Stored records

One subsystem of Mada85 (Talon-Jost/SynCom), a genome-scale metabolic model of an organism or community that the file does not name: 7 reactions and 5 genes.

reaction | equation | compartment | EC | gene rule | PMID
Ferrocytochrome-c:oxygen oxidoreductase | 4 H+ + O2 + 4 Cytochrome c2+ → 2 H2O + 4 Cytochrome c3+ | cytosol | 1.9.3.1 | gnl_DSMZ_unitig_0_quiver_consensus_1369410_1370147 and gnl_DSMZ_unitig_0_quiver_consensus_1370213_1371853 and gnl_DSMZ_unitig_0_quiver_consensus_1379864_1379214 | -
fumarate reductase | Fumarate + Menaquinol 8 → Succinate + Menaquinone 8 | cytosol | 1.3.5.1 | gnl_DSMZ_unitig_0_quiver_consensus_2627050_2626478 and gnl_DSMZ_unitig_0_quiver_consensus_2628999_2627053 | -
fumarate reductase complex (i.e. FRD, involved in anaerobic respiration, repressed in aerobic respiration) | Succinate + Ubiquinone-8 → Fumarate + Ubiquinol-8 | cytosol | 1.3.5.1 | gnl_DSMZ_unitig_0_quiver_consensus_2628999_2627053 | -
fumarate reductase | Fumarate + 2-Demethylmenaquinol 8 → Succinate + 2-Demethylmenaquinone 8 | cytosol | 1.3.5.1 | gnl_DSMZ_unitig_0_quiver_consensus_2627050_2626478 and gnl_DSMZ_unitig_0_quiver_consensus_2628999_2627053 | -
Succinic dehydrogenase | Succinate + Ubiquinone-6 → Fumarate + Ubiquinol-6 | cytosol | 1.3.5.1 | gnl_DSMZ_unitig_0_quiver_consensus_2628999_2627053 | -
succinate dehydrogenase (menaquinol 7:0 proton) | Fumarate [cytosol] + mql7 [extracellular space] ⇌ Succinate [cytosol] + Menaquinone 7 [extracellular space] | several | 1.3.5.1 | gnl_DSMZ_unitig_0_quiver_consensus_2627050_2626478 and gnl_DSMZ_unitig_0_quiver_consensus_2628999_2627053 | -
succinate dehydrogenase (methylmenaquinol 7: 0proton) | Fumarate [cytosol] + methymenaquinol 7 [extracellular space] → Succinate [cytosol] + methylmenaquinone 7 [extracellular space] | several | 1.3.5.1 | gnl_DSMZ_unitig_0_quiver_consensus_2627050_2626478 and gnl_DSMZ_unitig_0_quiver_consensus_2628999_2627053 | -

Genes: gnl_DSMZ_unitig_0_quiver_consensus_1369410_1370147, gnl_DSMZ_unitig_0_quiver_consensus_1370213_1371853, gnl_DSMZ_unitig_0_quiver_consensus_1379864_1379214, gnl_DSMZ_unitig_0_quiver_consensus_2627050_2626478, gnl_DSMZ_unitig_0_quiver_consensus_2628999_2627053

Subsystem: succinate to chytochrome c oxidase via cytochrome c6
Reaction sequence 15
(1) L-Aspartate <=> 4-Phospho-L-aspartate. Reaction R00480 (C3V38_08190), as in step 1 of reaction sequence 5.
(2) 4-Phospho-L-aspartate <=> L-Aspartate 4-semialdehyde. Reaction R02291 (C3V38_08205), as in step 2 of reaction sequence 5.
(3) L-Aspartate 4-semialdehyde <=> (2S,4S)-4-Hydroxy-2,3,4,5-tetrahydrodipicolinate. L-Aspartate 4-semialdehyde + Pyruvate <=> (2S,4S)-4-Hydroxy-2,3,4,5-tetrahydrodipicolinate + H2O (R10147, EC 4.3.3.7). Catalysed by 4-hydroxy-tetrahydrodipicolinate synthase: dapA (C3V38_04780), C3V38_05520, dapA (C3V38_14725).
(4) (2S,4S)-4-Hydroxy-2,3,4,5-tetrahydrodipicolinate <=> 2,3,4,5-Tetrahydrodipicolinate. 2,3,4,5-Tetrahydrodipicolinate + NAD+ + H2O <=> (2S,4S)-4-Hydroxy-2,3,4,5-tetrahydrodipicolinate + NADH + H+ (R04198, EC 1.17.1.8). Catalysed by 4-hydroxy-tetrahydrodipicolinate reductase: C3V38_14745. Alternatively: 2,3,4,5-Tetrahydrodipicolinate + NADP+ + H2O <=> (2S,4S)-4-Hydroxy-2,3,4,5-tetrahydrodipicolinate + NADPH + H+ (R04199, EC 1.17.1.8). Catalysed by 4-hydroxy-tetrahydrodipicolinate reductase: C3V38_14745.
(5) 2,3,4,5-Tetrahydrodipicolinate <=> LL-2,6-Diaminoheptanedioate. Reaction R07613. No gene of this genome is placed on this step.
(6) LL-2,6-Diaminoheptanedioate <=> meso-2,6-Diaminoheptanedioate (R02735, EC 5.1.1.7). Catalysed by diaminopimelate epimerase: C3V38_14625.
(7) meso-2,6-Diaminoheptanedioate <=> L-Lysine. meso-2,6-Diaminoheptanedioate <=> L-Lysine + CO2 (R00451, EC 4.1.1.20). Catalysed by diaminopimelate decarboxylase: lysA (C3V38_15585).

Reaction sequence 16
(1) Phosphoenolpyruvate + D-Erythrose 4-phosphate <=> 2-Dehydro-3-deoxy-D-arabino-heptonate 7-phosphate. Phosphoenolpyruvate + D-Erythrose 4-phosphate + H2O <=> 2-Dehydro-3-deoxy-D-arabino-heptonate 7-phosphate + Orthophosphate (R01826, EC 2.5.1.54). Catalysed by 3-deoxy-7-phosphoheptulonate synthase: C3V38_00430, C3V38_12080.
(2) 2-Dehydro-3-deoxy-D-arabino-heptonate 7-phosphate <=> 3-Dehydroquinate. 2-Dehydro-3-deoxy-D-arabino-heptonate 7-phosphate <=> 3-Dehydroquinate + Orthophosphate (R03083, EC 4.2.3.4). Catalysed by 3-dehydroquinate synthase: C3V38_14260.
(3) 3-Dehydroquinate <=> 3-Dehydroshikimate. 3-Dehydroquinate <=> 3-Dehydroshikimate + H2O (R03084, EC 4.2.1.10). Catalysed by 3-dehydroquinate dehydratase I: aroD (C3V38_04645).
(4) 3-Dehydroshikimate <=> Shikimate. Reaction R02413. No gene of this genome is placed on this step.
(5) Shikimate <=> Shikimate 3-phosphate. ATP + Shikimate <=> ADP + Shikimate 3-phosphate (R02412, EC 2.7.1.71). Catalysed by shikimate kinase: C3V38_14265.
(6) Shikimate 3-phosphate <=> 5-O-(1-Carboxyvinyl)-3-phosphoshikimate. Phosphoenolpyruvate + Shikimate 3-phosphate <=> Orthophosphate + 5-O-(1-Carboxyvinyl)-3-phosphoshikimate (R03460, EC 2.5.1.19). Catalysed by 3-phosphoshikimate 1-carboxyvinyltransferase: aroA (C3V38_10745).
(7) 5-O-(1-Carboxyvinyl)-3-phosphoshikimate <=> Chorismate. 5-O-(1-Carboxyvinyl)-3-phosphoshikimate <=> Chorismate + Orthophosphate (R01714, EC 4.2.3.5). Catalysed by chorismate synthase: C3V38_14270.

Name of this pathway: Biosynthesis of secondary metabolites - Dietzia sp. oral taxon 368
KEGG pathway dit01110
Class: Pathway map
blankName (saracardoso/Metabolic_Models): Fatty acid biosynthesis (odd-chain)
Organism: Homo sapiens
29 reactions and 1 gene.

reaction | equation | compartment | EC | gene rule | PMID
MAR02227 | [ACP] + propanoyl-CoA => CoA + propanoyl-[ACP] | cytosol | 2.3.1.85 | FASN | -
MAR02228 | H+ + malonyl-[ACP] + propanoyl-[ACP] => [ACP] + 3-oxopentanoyl-[ACP] + CO2 | cytosol | 2.3.1.85 | FASN | -
MAR02229 | 3-oxopentanoyl-[ACP] + H+ + NADPH => 3-hydroxypentanoyl-[ACP] + NADP+ | cytosol | 2.3.1.85 | FASN | -
MAR02230 | 3-hydroxypentanoyl-[ACP] => (2E)-pentenoyl-[ACP] + H2O | cytosol | 2.3.1.85 | FASN | -
MAR02231 | (2E)-pentenoyl-[ACP] + H+ + NADPH => NADP+ + pentanoyl-[ACP] | cytosol | 2.3.1.85 | FASN | -
MAR02232 | H+ + malonyl-[ACP] + pentanoyl-[ACP] => [ACP] + 3-oxoheptanoyl-[ACP] + CO2 | cytosol | 2.3.1.85 | FASN | -
MAR02233 | 3-oxoheptanoyl-[ACP] + H+ + NADPH => 3-hydroxyheptanoyl-[ACP] + NADP+ | cytosol | 2.3.1.85 | FASN | -
MAR02234 | 3-hydroxyheptanoyl-[ACP] => (2E)-heptenoyl-[ACP] + H2O | cytosol | 2.3.1.85 | FASN | -
MAR02235 | (2E)-heptenoyl-[ACP] + H+ + NADPH => heptanoyl-[ACP] + NADP+ | cytosol | 2.3.1.85 | FASN | -
MAR02236 | H+ + heptanoyl-[ACP] + malonyl-[ACP] => [ACP] + 3-oxononanoyl-[ACP] + CO2 | cytosol | 2.3.1.85 | FASN | -
MAR02237 | 3-oxononanoyl-[ACP] + H+ + NADPH => 3-hydroxynonanoyl-[ACP] + NADP+ | cytosol | 2.3.1.85 | FASN | -
MAR02238 | 3-hydroxynonanoyl-[ACP] => (2E)-nonenoyl-[ACP] + H2O | cytosol | 2.3.1.85 | FASN | -
MAR02239 | (2E)-nonenoyl-[ACP] + H+ + NADPH => NADP+ + nonanoyl-[ACP] | cytosol | 2.3.1.85 | FASN | -
MAR02240 | H+ + malonyl-[ACP] + nonanoyl-[ACP] => [ACP] + 3-oxoundecanoyl-[ACP] + CO2 | cytosol | 2.3.1.85 | FASN | -
MAR02241 | 3-oxoundecanoyl-[ACP] + H+ + NADPH => 3-hydroxyundecanoyl-[ACP] + NADP+ | cytosol | 2.3.1.85 | FASN | -
MAR02242 | 3-hydroxyundecanoyl-[ACP] => (2E)-undecenoyl-[ACP] + H2O | cytosol | 2.3.1.85 | FASN | -
MAR02243 | (2E)-undecenoyl-[ACP] + H+ + NADPH => NADP+ + undecanoyl-[ACP] | cytosol | 2.3.1.85 | FASN | -
MAR02244 | H+ + malonyl-[ACP] + undecanoyl-[ACP] => [ACP] + 3-oxotridecanoyl-[ACP] + CO2 | cytosol | 2.3.1.85 | FASN | -
MAR02245 | 3-oxotridecanoyl-[ACP] + H+ + NADPH => 3-hydroxytridecanoyl-[ACP] + NADP+ | cytosol | 2.3.1.85 | FASN | -
MAR02246 | 3-hydroxytridecanoyl-[ACP] => (2E)-tridecenoyl-[ACP] + H2O | cytosol | 2.3.1.85 | FASN | -
MAR02247 | (2E)-tridecenoyl-[ACP] + H+ + NADPH => NADP+ + tridecanoyl-[ACP] | cytosol | 2.3.1.85 | FASN | -
MAR02249 | H+ + malonyl-[ACP] + tridecanoyl-[ACP] => [ACP] + 3-oxopentadecanoyl-[ACP] + CO2 | cytosol | 2.3.1.85 | FASN | -
MAR02250 | 3-oxopentadecanoyl-[ACP] + H+ + NADPH => 3-hydroxypentadecanoyl-[ACP] + NADP+ | cytosol | 2.3.1.85 | FASN | -
MAR02251 | 3-hydroxypentadecanoyl-[ACP] => (2E)-pentadecenoyl-[ACP] + H2O | cytosol | 2.3.1.85 | FASN | -
MAR02252 | (2E)-pentadecenoyl-[ACP] + H+ + NADPH => NADP+ + pentadecanoyl-[ACP] | cytosol | 2.3.1.85 | FASN | -
MAR02254 | H+ + malonyl-[ACP] + pentadecanoyl-[ACP] => [ACP] + 3-oxoheptadecanoyl-[ACP] + CO2 | cytosol | 2.3.1.85 | FASN | -
MAR02255 | 3-oxoheptadecanoyl-[ACP] + H+ + NADPH => 3-hydroxyheptadecanoyl-[ACP] + NADP+ | cytosol | 2.3.1.85 | FASN | -
MAR02256 | 3-hydroxyheptadecanoyl-[ACP] => (2E)-heptadecenoyl-[ACP] + H2O | cytosol | 2.3.1.85 | FASN | -
MAR02257 | (2E)-heptadecenoyl-[ACP] + H+ + NADPH => heptadecanoyl-[ACP] + NADP+ | cytosol | 2.3.1.85 | FASN | -
[Arginine succinyltransferase pathway, arginine => glutamate (module M00879, partly present)]
1) L-Arginine <=> N2-Succinyl-L-arginine. Succinyl-CoA + L-Arginine <=> CoA + N2-Succinyl-L-arginine (R00832, EC 2.3.1.109). Catalysed by arginine N-succinyltransferase: astA (J5X90_06745), astA (J5X90_20275).
2) N2-Succinyl-L-arginine <=> N2-Succinyl-L-ornithine. N2-Succinyl-L-arginine + 2 H2O <=> N2-Succinyl-L-ornithine + CO2 + 2 Ammonia (R04189, EC 3.5.3.23). Catalysed by succinylarginine dihydrolase: astB (J5X90_14495).
3) N2-Succinyl-L-ornithine <=> N-Succinyl-L-glutamate 5-semialdehyde. Reaction R04217. No gene of this genome is placed on this step.
4) N-Succinyl-L-glutamate 5-semialdehyde <=> N-Succinyl-L-glutamate. N-Succinyl-L-glutamate 5-semialdehyde + NAD+ + H2O <=> N-Succinyl-L-glutamate + NADH + H+ (R05049, EC 1.2.1.71). Catalysed by succinylglutamic semialdehyde dehydrogenase: astD (J5X90_06750).
5) N-Succinyl-L-glutamate <=> L-Glutamate. N-Succinyl-L-glutamate + H2O <=> L-Glutamate + Succinate (R00411, EC 3.5.1.96). Catalysed by succinylglutamate desuccinylase: astE (J5X90_14625).

[Adenine ribonucleotide degradation, AMP => Urate (module M00958, partly present)]
1) AMP <=> IMP. Reaction R00181. No gene of this genome is placed on this step.
2) IMP <=> Inosine. IMP + H2O <=> Inosine + Orthophosphate (R01126, EC 3.1.3.5, 3.1.3.-). Catalysed by 5'/3'-nucleotidase: surE (J5X90_02475); 5'-nucleotidase / UDP-sugar diphosphatase: J5X90_20420; GMP/IMP 5'-nucleotidase: yrfG (J5X90_04595).
3) From the substrate of step 1: AMP <=> Adenosine. AMP + H2O <=> Adenosine + Orthophosphate (R00183, EC 3.1.3.5). Catalysed by 5'/3'-nucleotidase: surE; 5'-nucleotidase / UDP-sugar diphosphatase: J5X90_20420.
4) Adenosine <=> Inosine. Adenosine + H2O <=> Inosine + Ammonia (R01560, EC 3.5.4.4). Catalysed by adenosine deaminase: add (J5X90_06105); purine-nucleoside/S-methyl-5'-thioadenosine phosphorylase / adenosine deaminase: pgeF.
5) Inosine <=> Hypoxanthine. Inosine + Orthophosphate <=> Hypoxanthine + alpha-D-Ribose 1-phosphate (R01863, EC 2.4.2.1). Catalysed by purine-nucleoside phosphorylase: deoD (J5X90_09540), deoD (J5X90_22465); purine-nucleoside/S-methyl-5'-thioadenosine phosphorylase / adenosine deaminase: pgeF.
6) Hypoxanthine <=> Xanthine. Reaction R01768 or R01769. No gene of this genome is placed on this step.
7) Xanthine <=> Urate. Reaction R02103 or R02107. No gene of this genome is placed on this step.

[Phenylalanine biosynthesis, chorismate => phenylpyruvate => phenylalanine (module M00024, partly present)]
1) Chorismate <=> Prephenate (R01715, EC 5.4.99.5). Catalysed by chorismate mutase / prephenate dehydratase: J5X90_17800; chorismate mutase / prephenate dehydrogenase: tyrA (J5X90_17805).
2) Prephenate <=> Phenylpyruvate. Prephenate <=> Phenylpyruvate + H2O + CO2 (R01373, EC 4.2.1.51). Catalysed by chorismate mutase / prephenate dehydratase: J5X90_17800.
3) Phenylpyruvate <=> L-Phenylalanine. L-Phenylalanine + 2-Oxoglutarate <=> Phenylpyruvate + L-Glutamate (R00694, EC 2.6.1.1, 2.6.1.9). Catalysed by aspartate aminotransferase: J5X90_17770; histidinol-phosphate aminotransferase: hisC.

[C1-unit interconversion, prokaryotes (module M00140, partly present)]
1) Tetrahydrofolate <=> 5,10-Methylenetetrahydrofolate. Reaction R00945 (J5X90_00465, J5X90_06465), as in step 1 of module M00346.
2) 5,10-Methylenetetrahydrofolate <=> 5,10-Methenyltetrahydrofolate. 5,10-Methylenetetrahydrofolate + NADP+ <=> 5,10-Methenyltetrahydrofolate + NADPH (R01220, EC 1.5.1.5). Catalysed by methylenetetrahydrofolate dehydrogenase (NADP+) / methenyltetrahydrofolate cyclohydrolase: folD (J5X90_10120).
3) 5,10-Methenyltetrahydrofolate <=> 10-Formyltetrahydrofolate. 5,10-Methenyltetrahydrofolate + H2O <=> 10-Formyltetrahydrofolate + H+ (R01655, EC 3.5.4.9). Catalysed by methylenetetrahydrofolate dehydrogenase (NADP+) / methenyltetrahydrofolate cyclohydrolase: folD.
4) 10-Formyltetrahydrofolate <=> Tetrahydrofolate. Reaction R00943. No gene of this genome is placed on this step.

Directions for this task »
Word for word, retype the lines from the one containing "[C1-unit interconversion, prokaryotes" through the final line of the data, including both ends and nothing more.

Finished task »
[C1-unit interconversion, prokaryotes (module M00140, partly present)]
1) Tetrahydrofolate <=> 5,10-Methylenetetrahydrofolate. Reaction R00945 (J5X90_00465, J5X90_06465), as in step 1 of module M00346.
2) 5,10-Methylenetetrahydrofolate <=> 5,10-Methenyltetrahydrofolate. 5,10-Methylenetetrahydrofolate + NADP+ <=> 5,10-Methenyltetrahydrofolate + NADPH (R01220, EC 1.5.1.5). Catalysed by methylenetetrahydrofolate dehydrogenase (NADP+) / methenyltetrahydrofolate cyclohydrolase: folD (J5X90_10120).
3) 5,10-Methenyltetrahydrofolate <=> 10-Formyltetrahydrofolate. 5,10-Methenyltetrahydrofolate + H2O <=> 10-Formyltetrahydrofolate + H+ (R01655, EC 3.5.4.9). Catalysed by methylenetetrahydrofolate dehydrogenase (NADP+) / methenyltetrahydrofolate cyclohydrolase: folD.
4) 10-Formyltetrahydrofolate <=> Tetrahydrofolate. Reaction R00943. No gene of this genome is placed on this step.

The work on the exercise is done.